*** RECORDS TO PROCESS ***

# pyridoxal 5'-phosphate synthase
EC 1.4.3.5
Class: Oxidoreductases > Acting on the CH-NH2 group of donors > With oxygen as acceptor
Systematic name: pyridoxamine-5'-phosphate:oxygen oxidoreductase (deaminating)
Also called: pyridoxamine 5'-phosphate oxidase; pyridoxamine phosphate oxidase; pyridoxine (pyridoxamine)phosphate oxidase; pyridoxine (pyridoxamine) 5'-phosphate oxidase; pyridoxaminephosphate oxidase (EC 1.4.3.5: deaminating); PMP oxidase; pyridoxol-5'-phosphate:oxygen oxidoreductase (deaminating) (incorrect); pyridoxamine-phosphate oxidase; PdxH

[Reaction]
* (1) pyridoxamine 5'-phosphate + H2O + O2 = pyridoxal 5'-phosphate + NH3 + H2O2
* (2) pyridoxine 5'-phosphate + O2 = pyridoxal 5'-phosphate + H2O2

[Reactions in KEGG]
* Pyridoxine + Oxygen <=> Pyridoxal + Hydrogen peroxide (R01711)
* Pyridoxamine + H2O + Oxygen <=> Pyridoxal + Ammonia + Hydrogen peroxide (R01710)
* Pyridoxamine phosphate + H2O + Oxygen <=> Pyridoxal phosphate + Ammonia + Hydrogen peroxide (R00277)
* Pyridoxine phosphate + Oxygen <=> Hydrogen peroxide + Pyridoxal phosphate (R00278)

[Substrates]
* pyridoxamine 5'-phosphate; H2O; O2; pyridoxine 5'-phosphate

[Products]
* pyridoxal 5'-phosphate; NH3; H2O2

[Pathways]
* Vitamin B6 metabolism (map00750)
* Metabolic pathways (map01100)
* Microbial metabolism in diverse environments (map01120)

[Comment]
* A flavoprotein (FMN). In Escherichia coli, the cofactor pyridoxal 5'-phosphate is synthesized de novo by a pathway that involves EC 1.2.1.72 (erythrose-4-phosphate dehydrogenase), EC 1.1.1.290 (4-phosphoerythronate dehydrogenase), EC 2.6.1.52 (phosphoserine transaminase), EC 1.1.1.262 (4-hydroxythreonine-4-phosphate dehydrogenase), EC 2.6.99.2 (pyridoxine 5'-phosphate synthase) and EC 1.4.3.5 (with pyridoxine 5'-phosphate as substrate). N4'-Substituted pyridoxamine derivatives are also oxidized in reaction (1) to form pyridoxal 5-phosphate and the corresponding primary amine.

[Orthologs]
* pyridoxamine 5'-phosphate oxidase (pdxH, PNPO, K00275): human PNPO; budding yeast PDX3, YGR017W; Arabidopsis AT2G46580; E. coli pdxH
* pyridoxal 5'-phosphate synthase / NAD(P)H-hydrate epimerase (PPOX, K23998): Arabidopsis PPOX

[History]
* EC 1.4.3.5 created 1961, modified 2006

[References]
* Choi JD et al. Kinetic properties of pyridoxamine (pyridoxine)-5'-phosphate oxidase from rabbit liver. J Biol Chem 258:840-5 (1983) PMID:6822512
* WADA H and SNELL EE. The enzymatic oxidation of pyridoxine and pyridoxamine phosphates. J Biol Chem 236:2089-95 (1961) PMID:13782387
* Notheis C et al. Purification and characterization of the pyridoxol-5'-phosphate:oxygen oxidoreductase (deaminating) from Escherichia coli. Biochim Biophys Acta 1247:265-71 (1995) PMID:7696318
* Laber B et al. Vitamin B6 biosynthesis: formation of pyridoxine 5'-phosphate from 4-(phosphohydroxy)-L-threonine and 1-deoxy-D-xylulose-5-phosphate by PdxA and PdxJ protein. FEBS Lett 449:45-8 (1999) PMID:10225425
* Musayev FN et al. Structure and properties of recombinant human pyridoxine 5'-phosphate oxidase. Protein Sci 12:1455-63 (2003) PMID:12824491
* Safo MK et al. Structure of Escherichia coli pyridoxine 5'-phosphate oxidase in a tetragonal crystal form: insights into the mechanistic pathway of the enzyme. Acta Crystallogr D Biol Crystallogr 61:599-604 (2005) PMID:15858270
* Zhang Z and McCormick DB. Uptake and metabolism of N-(4'-pyridoxyl)amines by isolated rat liver cells. Arch Biochem Biophys 294:394-7 (1992) PMID:1567194
Pathway figure: Schematic presentation showing the HMGB1 release from the nucleus due to the necrotic cell death under oxidative stress conditions
Paper: Concerted action of Nrf2-ARE pathway, MRN complex, HMGB1 and inflammatory cytokines - Implication in modification of radiation damage. Anuranjani, et al. Redox Biol. 2014;2:832-846. PMC4085347, F6

Caption: Schematic presentation showing the HMGB1 release from the nucleus due to the necrotic cell death under oxidative stress conditions. The HMGB1 secretion enhanced the inflammation and initiated a cascade of signal transduction for the release of proinflammatory cytokines. The secreted extracellular HMGB1 molecule structurally consists thiols cysteine residues in its DNA binding A and B domains. The reduced form of HMGB1 acts as chemoattractant for leukocytes recruitment at the inflamed site. Under oxidative stress conditions, extracellular HMGB1 is readily oxidized and primarily forms disulphide linkage between adjacent cysteine molecules 23 and 45 on A-box. The disulphide form of HMGB1 actively stimulates the proinflammatory cytokine production via binding to RAGE receptor [,]. The HMGB1 is itself considered as DAMP molecule because it forms highly inflammatory complex in association with ssDNA, necrotic cell debris, IL-1ß etc. The secreted HMGB1 directly act onto the activated infiltrated immune cells which reach immediately at the necrotic site. The primary infiltered immune cells i.e. neutrophils, macrophages, monocytes possess cell surface receptor for advanced glycation end products (RAGE) specific for HMGB1 binding []. RAGE is a transmembrane receptor protein mainly present on immunoglobulin superfamily. RAGE–HMGB1 complex contributes to the induction of proinflammatory genes and lethal shock signalling []. The complex triggers the activation of NF-kB, ERK, PI3/AKT signalling and stimulates the gene expression of various IL-6, TNF-a, macrophages inflammatory proteins (MIP) 1a and 1ß proteins etc. [,].Cumulative effect of continuous rising oxidative stress as well as of tissue damage leads to the irreversible complete oxidation of all cys residues of HMGB1 A and B boxes. The sulphonic (oxidized) form of HMGB1 modifies its functional activity i.e. abrogates pro-inflammatory cytokine production and chemoattractant property. The oxidized HMGB1 promotes the tissue regeneration and survival response. It was demonstrated invivo and in vitro that complete oxidation of HMGB1 acted as a feedback mechanism to counter the inflammatory activity and tissue damage [,].
sciadopitysin
Mus musculus, Comparative Toxicogenomics Database, MeSH C086243

Sciadopitysin results in increased expression of protein:
- Bglap (PMID 23624148)

Interactions in context:
- sciadopitysin inhibits the reaction [Antimycin A results in increased expression of BGLAP protein] (PMID 23624148)
- sciadopitysin inhibits the reaction [Antimycin A results in increased expression of TNF protein] (PMID 23624148)

Effects on cell and tissue processes:
- sciadopitysin inhibits the reaction [Antimycin A affects ATP metabolic process], in Skull, Cell Line (PMID 23624148)
- sciadopitysin inhibits the reaction [Antimycin A results in increased cell death], in Skull, Cell Line (PMID 23624148)
- sciadopitysin inhibits the reaction [Antimycin A results in increased cellular response to toxic substance], in Skull, Cell Line (PMID 23624148)
- sciadopitysin affects glutathione metabolic process, in Skull, Cell Line (PMID 23624148)
- sciadopitysin inhibits the reaction [Antimycin A affects negative regulation of CREB transcription factor activity], in Skull, Cell Line (PMID 23624148)
- sciadopitysin inhibits the reaction [Antimycin A affects negative regulation of mitochondrial membrane potential], in Skull, Cell Line (PMID 23624148)
- sciadopitysin inhibits the reaction [Antimycin A affects negative regulation of protein phosphorylation], in Skull, Cell Line (PMID 23624148)
- sciadopitysin affects positive regulation of alkaline phosphatase activity, in Skull, Cell Line (PMID 23624148)
- sciadopitysin affects positive regulation of bone mineralization, in Skull, Cell Line (PMID 23624148)
- sciadopitysin affects positive regulation of collagen biosynthetic process, in Skull, Cell Line (PMID 23624148)
- sciadopitysin affects positive regulation of osteoblast differentiation, in Skull, Cell Line (PMID 23624148)
- sciadopitysin inhibits the reaction [Antimycin A affects positive regulation of reactive oxygen species metabolic process], in Skull, Cell Line (PMID 23624148)
- sciadopitysin inhibits the reaction [Antimycin A affects response to oxidative stress], in Skull, Cell Line (PMID 23624148)
Complex: IGF1-IGFBP3-ALS complex
Species: Homo sapiens
Database: CORUM
Description: Circulating levels of IGF-I, IGFBP-3 and ALS, and their degree of association in the ternary complex in the fetus increased with gestational age.
Functions: response to stimulus
Disease: IGF1 is implicated in the pathophysiology of pre-eclampsia.
Cell line: maternal serum
Purification: affinity chromatography technology
Reference: PMID 9795367

Subunits (3):
- IGF1 (insulin like growth factor 1): Insulin-like growth factor 1
- IGFALS (insulin like growth factor binding protein acid labile subunit): Insulin-like growth factor-binding protein complex acid labile subunit
- IGFBP3 (insulin like growth factor binding protein 3): Insulin-like growth factor-binding protein 3
MNXR184593: reaction in the MetaNetX namespace

Reaction: 3-Prime-Nucleoside-Monophosphates (MNXM744339) + H2O (WATER) = Nucleosides (MNXM96970) + phosphate (MNXM9)
Mass and charge balanced.
Compounds:
- 3-Prime-Nucleoside-Monophosphates (MNXM744339; seedM:cpd37014), C5H7O6P*2, charge -2, SMILES [*][C@@H]1[C@H](OP(=O)([O-])[O-])[C@@H](CO)O[C@H]1[*]
- H2O (WATER; mnx:WATER), H2O, charge 0, SMILES [H]O[H]
- Nucleosides (MNXM96970; seedM:cpd27688), C5H8O3*2, charge 0, SMILES [*][C@@H]1[C@H](O)[C@@H](CO)O[C@H]1[*]
- phosphate (MNXM9; chebi:43474), HO4P, charge -2, SMILES [H]OP(=O)([O-])[O-]
EC numbers: 3.1.3.31 (Deleted entry)

The same reaction in each source database:
- ModelSEED rxn42410: H2O + 3-Prime-Nucleoside-Monophosphates = Phosphate + Nucleosides
Clca3a2 (MGI:MGI:1931471)
Organism: Mus musculus
Type: Gene Ontology causal activity model

Annotated activities:
- Clca3a2 has intracellularly calcium-gated chloride channel activity [PMID 11483609]
- Clca3a2 acts causally upstream of or within chloride transport [PMID 11483609]
- Clca3a2 acts causally upstream of or within extrinsic apoptotic signaling pathway in absence of ligand [PMID 11483609]
- Clca3a2 acts causally upstream of or within anoikis [PMID 11483609]
Other statements:
- Clca3a2 (located in plasma membrane) [PMID 11483609]
NLRX1: pathway-derived functional interactions
Reactome functional interaction network. Organism: Homo sapiens.

- NLRX1 is functionally linked, without direction, to [same complex, same reaction, shared input] MAVS.
- NLRX1 is functionally linked, without direction, to [same complex, shared input] CHUK, IKBKB, IKBKG.
- NLRX1 is functionally linked, without direction, to [same reaction] IFIH1, NLRC5, RIGI, RNF135, TRIM25, TRIM4.
# AB57_1945 regulon

Organism: Acinetobacter baumannii AB0057
Source: RegPrecise 3
Regulator type: Transcription factor
Size: 8 genes in 1 operons
Method: comparative genomics reconstruction; positions are relative to the first gene's start codon

Regulated operons:
- AB57_1945-PA2298-PA2297-PA2296-PA2295-PA2294-PA2293-PA2292. Site: AGTTGTTATAACAGGT at -24 (score 5.6). Genes: AB57_1945: Putative alkanesulfonate metabolism utilization regulator, GntR family; PA2298 (AB57_1946): Putative reductase (alkanesulfonate metabolism); PA2297 (AB57_1947): Probable ferredoxin; PA2296 (AB57_1948): Alkanesulfonates ABC transporter, substrate-binding protein; PA2295 (AB57_1949): Alkanesulfonates ABC transporter, permease protein; PA2294 (AB57_1950): Alkanesulfonates ABC transporter, ATPase component; PA2293 (AB57_1951): FOG: HEAT repeat protein; PA2292 (AB57_1952): hypothetical protein.

Biological process: Alkanesulfonates utilization
Regulator family: GntR/Others
Regulator locus tag: AB57_1945
Regulog: AB57_1945 - Moraxellaceae
Drug group: Spirapril
KEGG drug group DG00342

Class
* Cardiovascular agent
* DG01925  Renin-angiotensin system inhibitor
* DG01501  Angiotensin-converting enzyme inhibitor
* DG03231  Antihypertensive
* DG01501  Angiotensin-converting enzyme inhibitor

Members
* D08529  Spirapril (INN)
* D03765  Spirapril hydrochloride (USAN)

Comment
* ATC code: C09AA11
Bone morphogenesis enabled by sh3pxd2b Drer
Organism: Danio rerio
Type: Gene Ontology causal activity model
Gene products: sh3pxd2b

Activities:
1. activity of sh3pxd2b [mutant phenotype: PMID 33234702]
   is causally upstream of or within bone morphogenesis [mutant phenotype: PMID 33234702]
2. activity of sh3pxd2b [mutant phenotype: PMID 33234702]
   is causally upstream of or within connective tissue development [mutant phenotype: PMID 33234702]
Ortholog: cornulin
KEGG ortholog K23850
Symbol: CRNN

[Functional classification]
* KEGG Orthology (KO) > Brite Hierarchies > Protein families: signaling and cellular processes > Domain-containing proteins not elsewhere classified
* Domain-containing proteins not elsewhere classified > EF-hand domain-containing proteins > Calcium binding proteins

[Genes in model organisms]
* Homo sapiens (human): CRNN
* Mus musculus (house mouse): Crnn
* Rattus norvegicus (rat): Crnn

[References]
* Xu Z et al. Novel human esophagus-specific gene c1orf10: cDNA cloning, gene structure, and frequent loss of expression in esophageal cancer. Genomics 69:322-30 (2000) PMID:11056050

*** End of RECORDS TO PROCESS ***

**WORK TO COMPLETE**
Repeat, exactly and only, the lines above from the one containing "norvegicus (rat): Crnn" through the end of the material.

**FINISHED EXERCISE**
* Rattus norvegicus (rat): Crnn

[References]
* Xu Z et al. Novel human esophagus-specific gene c1orf10: cDNA cloning, gene structure, and frequent loss of expression in esophageal cancer. Genomics 69:322-30 (2000) PMID:11056050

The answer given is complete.